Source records
☆ ☆ ☆ ☆ ☆ ☆ ☆
Pathway: Nucleotide metabolism - Acetobacter pasteurianus 386B
KEGG pathway apk01232
Organism: Acetobacter pasteurianus 386B (Prokaryotes > Bacteria > Alphaproteobacteria > Acetobacter)
Class: Pathway map

[Deoxyribonucleotide biosynthesis, ADP/GDP/CDP/UDP => dATP/dGTP/dCTP/dUTP (module M00053, complete in this genome)]
Step 1: ADP => dADP. dADP + Thioredoxin disulfide + H2O <=> Thioredoxin + ADP (R02017, EC 1.17.4.1). Catalysed by ribonucleoside-diphosphate reductase alpha chain: APA386B_1718, nrdA (APA386B_2577); ribonucleoside-diphosphate reductase beta chain: nrdF (APA386B_2578).
Step 2: dADP <=> dATP. ATP + dADP <=> ADP + dATP (R01137, EC 2.7.4.6). Catalysed by nucleoside-diphosphate kinase: ndk (APA386B_869).
Step 3: New starting compound: GDP => dGDP. dGDP + Thioredoxin disulfide + H2O <=> GDP + Thioredoxin (R02019, EC 1.17.4.1). Catalysed by ribonucleoside-diphosphate reductase alpha chain: APA386B_1718, nrdA; ribonucleoside-diphosphate reductase beta chain: nrdF.
Step 4: dGDP <=> dGTP. ATP + dGDP <=> ADP + dGTP (R01857, EC 2.7.4.6). Catalysed by nucleoside-diphosphate kinase: ndk.
Step 5: New starting compound: CDP => dCDP. dCDP + Thioredoxin disulfide + H2O <=> Thioredoxin + CDP (R02024, EC 1.17.4.1). Catalysed by ribonucleoside-diphosphate reductase alpha chain: APA386B_1718, nrdA; ribonucleoside-diphosphate reductase beta chain: nrdF.
Step 6: dCDP <=> dCTP. ATP + dCDP <=> ADP + dCTP (R02326, EC 2.7.4.6). Catalysed by nucleoside-diphosphate kinase: ndk.
Step 7: New starting compound: UDP <=> dUDP. dUDP + Thioredoxin disulfide + H2O <=> Thioredoxin + UDP (R02018, EC 1.17.4.1). Catalysed by ribonucleoside-diphosphate reductase alpha chain: APA386B_1718, nrdA; ribonucleoside-diphosphate reductase beta chain: nrdF.
Step 8: dUDP <=> dUTP. ATP + dUDP <=> ADP + dUTP (R02331, EC 2.7.4.6). Catalysed by nucleoside-diphosphate kinase: ndk.

[Pyrimidine deoxyribonucleotide biosynthesis, UDP => dTTP (module M00938, complete in this genome)]
Step 1: UDP <=> dUDP. Reaction R02018 (APA386B_1718, nrdA, nrdF), as in step 7 of module M00053.
Step 2: dUDP <=> dUTP. Reaction R02331 (ndk), as in step 8 of module M00053.
Step 3: dUTP => dUMP. dUTP + H2O <=> dUMP + Diphosphate (R02100, EC 3.6.1.23). Catalysed by dUTP diphosphatase: dut (APA386B_72).
Step 4: dUMP => dTMP. 5,10-Methylenetetrahydrofolate + dUMP + NADPH + H+ <=> Tetrahydrofolate + dTMP + NADP+ (R06613, EC 2.1.1.148). Catalysed by thymidylate synthase (FAD): thyX (APA386B_1303).
Step 5: dTMP => dTDP. ATP + dTMP <=> ADP + dTDP (R02094, EC 2.7.4.9). Catalysed by dTMP kinase: tmk (APA386B_2665).
Step 6: dTDP <=> dTTP. ATP + dTDP <=> ADP + dTTP (R02093, EC 2.7.4.6). Catalysed by nucleoside-diphosphate kinase: ndk.

[Guanine ribonucleotide biosynthesis, IMP => GDP,GTP (module M00050, complete in this genome)]
Step 1: IMP => Xanthosine 5'-phosphate. IMP + NAD+ + H2O <=> Xanthosine 5'-phosphate + NADH + H+ (R01130, EC 1.1.1.205). Catalysed by IMP dehydrogenase: guaB (APA386B_436).
Step 2: Xanthosine 5'-phosphate => GMP. ATP + Xanthosine 5'-phosphate + Ammonia <=> AMP + Diphosphate + GMP (R01230, EC 6.3.5.2). Catalysed by GMP synthase (glutamine-hydrolysing): guaA (APA386B_1130). Alternatively: ATP + Xanthosine 5'-phosphate + L-Glutamine + H2O <=> AMP + Diphosphate + GMP + L-Glutamate (R01231, EC 6.3.5.2). Catalysed by GMP synthase (glutamine-hydrolysing): guaA.
Step 3: GMP <=> GDP. ATP + GMP <=> ADP + GDP (R00332, EC 2.7.4.8). Catalysed by guanylate kinase: gmk (APA386B_2192).
Step 4: GDP <=> GTP. ATP + GDP <=> ADP + GTP (R00330, EC 2.7.4.6). Catalysed by nucleoside-diphosphate kinase: ndk.

[Pyrimidine ribonucleotide biosynthesis, UMP => UDP/UTP,CDP/CTP (module M00052, complete in this genome)]
Step 1: UMP <=> UDP. ATP + UMP <=> ADP + UDP (R00158, EC 2.7.4.22). Catalysed by uridylate kinase: pyrH (APA386B_2151).
Step 2: UDP <=> UTP. ATP + UDP <=> ADP + UTP (R00156, EC 2.7.4.6). Catalysed by nucleoside-diphosphate kinase: ndk.
Step 3: UTP => CTP. ATP + UTP + Ammonia <=> ADP + Orthophosphate + CTP (R00571, EC 6.3.4.2). Catalysed by CTP synthase: pyrG (APA386B_2748). Alternatively: ATP + UTP + L-Glutamine + H2O <=> ADP + Orthophosphate + CTP + L-Glutamate (R00573, EC 6.3.4.2). Catalysed by CTP synthase: pyrG.
Step 4: CTP <=> CDP. ATP + CDP <=> ADP + CTP (R00570, EC 2.7.4.6). Catalysed by nucleoside-diphosphate kinase: ndk.

[Adenine ribonucleotide biosynthesis, IMP => ADP,ATP (module M00049, complete in this genome)]
Step 1: IMP => N6-(1,2-Dicarboxyethyl)-AMP. GTP + IMP + L-Aspartate <=> GDP + Orthophosphate + N6-(1,2-Dicarboxyethyl)-AMP (R01135, EC 6.3.4.4). Catalysed by adenylosuccinate synthase: purA (APA386B_1801).
Step 2: N6-(1,2-Dicarboxyethyl)-AMP => AMP. N6-(1,2-Dicarboxyethyl)-AMP <=> Fumarate + AMP (R01083, EC 4.3.2.2). Catalysed by adenylosuccinate lyase: purB (APA386B_2728).
Step 3: AMP <=> ADP. ATP + AMP <=> 2 ADP (R00127, EC 2.7.4.3). Catalysed by adenylate kinase: adk (APA386B_2462).
Step 4: ADP <=> ATP. ATP + NDP <=> ADP + Nucleoside triphosphate (R00331, EC 2.7.4.6). Catalysed by nucleoside-diphosphate kinase: ndk.

[Guanine ribonucleotide degradation, GMP => Urate (module M00959, partly present)]
Step 1: GMP => Guanosine. Reaction R01227. No gene of this genome is placed on this step.
Step 2: Guanosine <=> Guanine. Guanosine + Orthophosphate <=> Guanine + alpha-D-Ribose 1-phosphate (R02147, EC 2.4.2.1). Catalysed by purine-nucleoside/S-methyl-5'-thioadenosine phosphorylase / adenosine deaminase: APA386B_1140.
Step 3: Guanine => Xanthine. Guanine + H2O <=> Xanthine + Ammonia (R01676, EC 3.5.4.3). Catalysed by guanine deaminase: guaD (APA386B_132).
Step 4: Xanthine => Urate. Xanthine + NAD+ + H2O <=> Urate + NADH + H+ (R02103, EC 1.17.1.4). Catalysed by xanthine dehydrogenase small subunit: xdhA (APA386B_125), xdhA (APA386B_251); xanthine dehydrogenase large subunit: xdhB (APA386B_124).

[Further reactions]
  Adenosine => Inosine. Adenosine + H2O <=> Inosine + Ammonia (R01560, EC 3.5.4.4). Catalysed by purine-nucleoside/S-methyl-5'-thioadenosine phosphorylase / adenosine deaminase: APA386B_1140.
  Inosine <=> Hypoxanthine. Inosine + Orthophosphate <=> Hypoxanthine + alpha-D-Ribose 1-phosphate (R01863, EC 2.4.2.1). Catalysed by purine-nucleoside/S-methyl-5'-thioadenosine phosphorylase / adenosine deaminase: APA386B_1140.
  Hypoxanthine => Xanthine. Hypoxanthine + NAD+ + H2O <=> Xanthine + NADH + H+ (R01768, EC 1.17.1.4). Catalysed by xanthine dehydrogenase small subunit: xdhA; xanthine dehydrogenase large subunit: xdhB.
  Adenine <=> AMP. AMP + Diphosphate <=> Adenine + 5-Phospho-alpha-D-ribose 1-diphosphate (R00190, EC 2.4.2.7). Catalysed by adenine phosphoribosyltransferase: apt (APA386B_1569).
  dGTP => Deoxyguanosine. dGTP + H2O <=> Deoxyguanosine + Triphosphate (R01856, EC 3.1.5.1). Catalysed by dGTPase: APA386B_977.
  Guanine => GMP. GMP + Diphosphate <=> Guanine + 5-Phospho-alpha-D-ribose 1-diphosphate (R01229, EC 2.4.2.22). Catalysed by xanthine phosphoribosyltransferase: gpt (APA386B_697).
  dGMP <=> dGDP. ATP + dGMP <=> ADP + dGDP (R02090, EC 2.7.4.8). Catalysed by guanylate kinase: gmk.
  Uracil => UMP. UMP + Diphosphate <=> Uracil + 5-Phospho-alpha-D-ribose 1-diphosphate (R00966, EC 2.4.2.9). Catalysed by uracil phosphoribosyltransferase: upp (APA386B_699).
  CMP <=> CDP. ATP + CMP <=> ADP + CDP (R00512, EC 2.7.4.25). Catalysed by CMP/dCMP kinase: cmk (APA386B_1543).
  dUMP => dUDP. ATP + dUMP <=> ADP + dUDP (R02098, EC 2.7.4.9). Catalysed by dTMP kinase: tmk.
  dCMP <=> dCDP. ATP + dCMP <=> ADP + dCDP (R01665, EC 2.7.4.25). Catalysed by CMP/dCMP kinase: cmk.
  dCTP => dUTP. dCTP + H2O <=> dUTP + Ammonia (R02325, EC 3.5.4.13). Catalysed by dCTP deaminase: dcd (APA386B_1872).
  dTTP => dTMP. dTTP + H2O <=> dTMP + Diphosphate (R11323, EC 3.6.1.9, 3.6.1.-). Catalysed by nucleoside triphosphate diphosphatase: mazG (APA386B_1817); nucleoside triphosphate pyrophosphatase: maf (APA386B_1484), maf (APA386B_902).
  Adenosine <=> Adenine. Adenosine + Orthophosphate <=> Adenine + alpha-D-Ribose 1-phosphate (R01561, EC 2.4.2.1). Catalysed by purine-nucleoside/S-methyl-5'-thioadenosine phosphorylase / adenosine deaminase: APA386B_1140.
  Xanthine => Xanthosine 5'-phosphate. Xanthosine 5'-phosphate + Diphosphate <=> Xanthine + 5-Phospho-alpha-D-ribose 1-diphosphate (R02142, EC 2.4.2.22). Catalysed by xanthine phosphoribosyltransferase: gpt.
  ATP => AMP. ATP + H2O <=> AMP + Diphosphate (R00087, EC 3.6.1.9). Catalysed by nucleoside triphosphate diphosphatase: mazG.
  GTP => GMP. GTP + H2O <=> GMP + Diphosphate (R00426, EC 3.6.1.9). Catalysed by nucleoside triphosphate diphosphatase: mazG.
  UTP => UMP. UTP + H2O <=> UMP + Diphosphate (R00662, EC 3.6.1.9, 3.6.1.-). Catalysed by nucleoside triphosphate diphosphatase: mazG; nucleoside triphosphate pyrophosphatase: maf.
  CTP => CMP. CTP + H2O <=> CMP + Diphosphate (R00515, EC 3.6.1.9, 3.6.1.-). Catalysed by nucleoside triphosphate diphosphatase: mazG; nucleoside triphosphate pyrophosphatase: maf.
  XTP => Xanthosine 5'-phosphate. XTP + H2O <=> Xanthosine 5'-phosphate + Diphosphate (R02720, EC 3.6.1.66). Catalysed by XTP/dITP diphosphohydrolase: rdgB (APA386B_1548).
  dIDP <=> dITP. ATP + dIDP <=> ADP + dITP (R03530, EC 2.7.4.6). Catalysed by nucleoside-diphosphate kinase: ndk.
  dITP => 2'-Deoxyinosine 5'-phosphate. dITP + H2O <=> 2'-Deoxyinosine 5'-phosphate + Diphosphate (R03531, EC 3.6.1.66). Catalysed by XTP/dITP diphosphohydrolase: rdgB.
  IDP <=> ITP. ATP + IDP <=> ADP + ITP (R00722, EC 2.7.4.6). Catalysed by nucleoside-diphosphate kinase: ndk.
  dAMP <=> dADP. ATP + dAMP <=> ADP + dADP (R01547, EC 2.7.4.3). Catalysed by adenylate kinase: adk.

[Modules complete in this genome]
  Adenine ribonucleotide biosynthesis, IMP => ADP,ATP (M00049)
  Guanine ribonucleotide biosynthesis, IMP => GDP,GTP (M00050)
  Pyrimidine ribonucleotide biosynthesis, UMP => UDP/UTP,CDP/CTP (M00052)
  Deoxyribonucleotide biosynthesis, ADP/GDP/CDP/UDP => dATP/dGTP/dCTP/dUTP (M00053)
  Pyrimidine deoxyribonucleotide biosynthesis, UDP => dTTP (M00938)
☆ ☆ ☆ ☆ ☆ ☆ ☆
Transcribe each line of the data above, unaltered, from the one where "Step 2: dADP" appears to the one where "Step 6: dCDP" appears, inclusive of both.

> REPLY
Step 2: dADP <=> dATP. ATP + dADP <=> ADP + dATP (R01137, EC 2.7.4.6). Catalysed by nucleoside-diphosphate kinase: ndk (APA386B_869).
Step 3: New starting compound: GDP => dGDP. dGDP + Thioredoxin disulfide + H2O <=> GDP + Thioredoxin (R02019, EC 1.17.4.1). Catalysed by ribonucleoside-diphosphate reductase alpha chain: APA386B_1718, nrdA; ribonucleoside-diphosphate reductase beta chain: nrdF.
Step 4: dGDP <=> dGTP. ATP + dGDP <=> ADP + dGTP (R01857, EC 2.7.4.6). Catalysed by nucleoside-diphosphate kinase: ndk.
Step 5: New starting compound: CDP => dCDP. dCDP + Thioredoxin disulfide + H2O <=> Thioredoxin + CDP (R02024, EC 1.17.4.1). Catalysed by ribonucleoside-diphosphate reductase alpha chain: APA386B_1718, nrdA; ribonucleoside-diphosphate reductase beta chain: nrdF.
Step 6: dCDP <=> dCTP. ATP + dCDP <=> ADP + dCTP (R02326, EC 2.7.4.6). Catalysed by nucleoside-diphosphate kinase: ndk.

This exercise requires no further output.